WORK REQUEST
Print the lines of the data, starting with the first, up to and including the line where "rxn02159_c0: L-Histidinol:NAD+ oxidoreductase" appears.

SUPPLIED MATERIAL
════════════════
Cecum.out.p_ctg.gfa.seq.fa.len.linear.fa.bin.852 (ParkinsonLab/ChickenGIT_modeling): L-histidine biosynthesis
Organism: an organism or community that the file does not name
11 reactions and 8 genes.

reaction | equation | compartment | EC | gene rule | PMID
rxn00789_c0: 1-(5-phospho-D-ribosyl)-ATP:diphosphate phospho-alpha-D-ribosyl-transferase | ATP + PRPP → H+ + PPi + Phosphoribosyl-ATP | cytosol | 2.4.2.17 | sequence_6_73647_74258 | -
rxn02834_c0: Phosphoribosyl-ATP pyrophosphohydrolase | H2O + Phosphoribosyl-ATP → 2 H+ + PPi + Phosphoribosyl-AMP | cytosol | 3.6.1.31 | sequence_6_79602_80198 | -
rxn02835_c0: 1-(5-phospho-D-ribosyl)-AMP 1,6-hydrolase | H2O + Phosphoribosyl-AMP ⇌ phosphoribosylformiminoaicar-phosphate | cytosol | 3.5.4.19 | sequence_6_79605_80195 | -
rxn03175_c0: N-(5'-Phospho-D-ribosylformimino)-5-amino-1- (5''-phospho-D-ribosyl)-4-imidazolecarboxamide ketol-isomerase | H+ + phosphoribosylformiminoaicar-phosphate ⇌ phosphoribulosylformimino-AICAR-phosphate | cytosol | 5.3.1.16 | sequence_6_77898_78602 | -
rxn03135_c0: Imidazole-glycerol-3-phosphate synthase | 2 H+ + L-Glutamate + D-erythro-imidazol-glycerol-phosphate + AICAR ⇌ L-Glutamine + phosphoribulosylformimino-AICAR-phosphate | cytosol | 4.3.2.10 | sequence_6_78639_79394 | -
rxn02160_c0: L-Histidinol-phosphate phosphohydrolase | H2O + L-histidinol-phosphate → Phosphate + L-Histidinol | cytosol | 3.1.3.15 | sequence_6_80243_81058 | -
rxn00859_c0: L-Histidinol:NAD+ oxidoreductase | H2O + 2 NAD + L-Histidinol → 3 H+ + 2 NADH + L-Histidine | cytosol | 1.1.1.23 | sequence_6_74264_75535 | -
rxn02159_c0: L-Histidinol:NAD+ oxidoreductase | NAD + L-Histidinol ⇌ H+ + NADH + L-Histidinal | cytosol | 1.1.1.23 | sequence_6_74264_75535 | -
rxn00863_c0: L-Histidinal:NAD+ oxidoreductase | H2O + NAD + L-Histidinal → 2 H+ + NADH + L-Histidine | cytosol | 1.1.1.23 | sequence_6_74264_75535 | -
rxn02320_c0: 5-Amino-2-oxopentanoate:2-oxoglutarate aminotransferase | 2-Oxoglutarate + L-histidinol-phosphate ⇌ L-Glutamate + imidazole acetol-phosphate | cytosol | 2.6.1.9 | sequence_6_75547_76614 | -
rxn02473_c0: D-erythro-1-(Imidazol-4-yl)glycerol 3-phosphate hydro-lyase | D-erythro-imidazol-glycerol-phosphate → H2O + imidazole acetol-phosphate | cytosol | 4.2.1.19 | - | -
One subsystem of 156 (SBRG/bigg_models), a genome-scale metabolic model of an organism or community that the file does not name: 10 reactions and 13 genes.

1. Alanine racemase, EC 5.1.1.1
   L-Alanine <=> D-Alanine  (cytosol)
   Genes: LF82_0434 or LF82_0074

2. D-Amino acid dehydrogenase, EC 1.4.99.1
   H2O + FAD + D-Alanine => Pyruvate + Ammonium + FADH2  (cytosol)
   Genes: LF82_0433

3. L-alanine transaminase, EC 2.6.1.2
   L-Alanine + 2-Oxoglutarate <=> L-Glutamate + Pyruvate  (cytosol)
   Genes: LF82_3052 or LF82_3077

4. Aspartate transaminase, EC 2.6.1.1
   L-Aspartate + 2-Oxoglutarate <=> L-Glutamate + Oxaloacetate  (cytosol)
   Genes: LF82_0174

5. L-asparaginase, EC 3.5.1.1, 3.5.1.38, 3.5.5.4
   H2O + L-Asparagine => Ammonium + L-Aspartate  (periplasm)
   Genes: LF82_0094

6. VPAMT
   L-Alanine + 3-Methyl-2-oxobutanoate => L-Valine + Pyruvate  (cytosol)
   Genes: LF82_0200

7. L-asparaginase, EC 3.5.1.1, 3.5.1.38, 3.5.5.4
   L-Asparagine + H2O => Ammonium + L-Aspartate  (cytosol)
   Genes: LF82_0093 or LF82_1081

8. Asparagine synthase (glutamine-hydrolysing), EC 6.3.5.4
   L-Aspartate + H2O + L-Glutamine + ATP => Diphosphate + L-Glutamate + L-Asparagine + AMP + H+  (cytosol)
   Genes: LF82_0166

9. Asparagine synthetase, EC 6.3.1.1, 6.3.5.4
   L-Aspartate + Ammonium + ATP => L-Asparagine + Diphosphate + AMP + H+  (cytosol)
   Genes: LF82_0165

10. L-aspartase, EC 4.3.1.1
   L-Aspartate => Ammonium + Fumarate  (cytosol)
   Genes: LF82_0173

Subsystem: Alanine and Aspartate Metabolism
════════════════
ANSWER TO THIS EXERCISE
Cecum.out.p_ctg.gfa.seq.fa.len.linear.fa.bin.852 (ParkinsonLab/ChickenGIT_modeling): L-histidine biosynthesis
Organism: an organism or community that the file does not name
11 reactions and 8 genes.

reaction | equation | compartment | EC | gene rule | PMID
rxn00789_c0: 1-(5-phospho-D-ribosyl)-ATP:diphosphate phospho-alpha-D-ribosyl-transferase | ATP + PRPP → H+ + PPi + Phosphoribosyl-ATP | cytosol | 2.4.2.17 | sequence_6_73647_74258 | -
rxn02834_c0: Phosphoribosyl-ATP pyrophosphohydrolase | H2O + Phosphoribosyl-ATP → 2 H+ + PPi + Phosphoribosyl-AMP | cytosol | 3.6.1.31 | sequence_6_79602_80198 | -
rxn02835_c0: 1-(5-phospho-D-ribosyl)-AMP 1,6-hydrolase | H2O + Phosphoribosyl-AMP ⇌ phosphoribosylformiminoaicar-phosphate | cytosol | 3.5.4.19 | sequence_6_79605_80195 | -
rxn03175_c0: N-(5'-Phospho-D-ribosylformimino)-5-amino-1- (5''-phospho-D-ribosyl)-4-imidazolecarboxamide ketol-isomerase | H+ + phosphoribosylformiminoaicar-phosphate ⇌ phosphoribulosylformimino-AICAR-phosphate | cytosol | 5.3.1.16 | sequence_6_77898_78602 | -
rxn03135_c0: Imidazole-glycerol-3-phosphate synthase | 2 H+ + L-Glutamate + D-erythro-imidazol-glycerol-phosphate + AICAR ⇌ L-Glutamine + phosphoribulosylformimino-AICAR-phosphate | cytosol | 4.3.2.10 | sequence_6_78639_79394 | -
rxn02160_c0: L-Histidinol-phosphate phosphohydrolase | H2O + L-histidinol-phosphate → Phosphate + L-Histidinol | cytosol | 3.1.3.15 | sequence_6_80243_81058 | -
rxn00859_c0: L-Histidinol:NAD+ oxidoreductase | H2O + 2 NAD + L-Histidinol → 3 H+ + 2 NADH + L-Histidine | cytosol | 1.1.1.23 | sequence_6_74264_75535 | -
rxn02159_c0: L-Histidinol:NAD+ oxidoreductase | NAD + L-Histidinol ⇌ H+ + NADH + L-Histidinal | cytosol | 1.1.1.23 | sequence_6_74264_75535 | -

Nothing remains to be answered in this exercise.